Reclaiming process in crisis intervention: a review of critical incident stress debriefing

Proceso de reclamo en la intervención en crisis: una revisión del proceso de "debriefing" de incidentes graves de estress.

Critical Incident Stress Debriefing provided a useful psychosocial tool in crisis intervention at a time when few models were available. It formalised processes of group support, which emerged spontaneously after tragedy struck a community. However, its rapid spread led to poor implementation and practice with many deviations from its origina l aims and applications. Many myths about its goals and protocol emerged and these were perpetuated by research and reports in professional journals. Ill-informed media headlines have in turn linked this research to quite different contexts, causing problems for practitioners working at the front-line.

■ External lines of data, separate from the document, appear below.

Organism: Hyaloscypha variabilis F. Proteins placed by automatic annotation (unreviewed entries).

Sub-pathway: succinate from succinyl-CoA (ligase route)
Step 1 of 1: succinate--CoA ligase (ADP-forming) (EC 6.2.1.5). Genes: L207DRAFT_515397 (A0A2J6REH9), L207DRAFT_555102 (A0A2J6RK49), L207DRAFT_595992 (A0A2J6RLS7)
  succinate + ATP + CoA = succinyl-CoA + ADP + phosphate [RHEA:17661]

Sub-pathway: fumarate from succinate (eukaryal route)
Step 1 of 1: succinate dehydrogenase (EC 1.3.5.1). Genes: L207DRAFT_445756 (A0A2J6QSM9), L207DRAFT_512486 (A0A2J6RLM4), L207DRAFT_511572 (A0A2J6RTE0)
  a quinone + succinate = fumarate + a quinol [RHEA:40523]

Not placed at a step:
Other members. Genes: L207DRAFT_583344 (A0A2J6RLS3)

Pathway: tricarboxylic acid cycle (carbohydrate metabolism) in Hyaloscypha variabilis F.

This paper explores how the rapid take-up of debriefing created the view that one fixed solution with quantifiable outcomes should be the preferred intervention, even in situations for which it wasn't designed, and sometimes to the exclusion of a wider range of creative approaches to healing. I also consider how traditional research styles favor interventions, which require controlled situations and exclude the self-determining and variable nature of human beings. It argues for:

  1. A return to the original use of the term debriefing and the renaming of methods which confuse its use,
  2. An examination of the underlying assumptions and practice in recent research and why alternative research methods are needed,
  3. Good quality assessments and the development of approaches which allow practitioners to work more flexibly with the process of the group or individual while also dealing with the task in hand.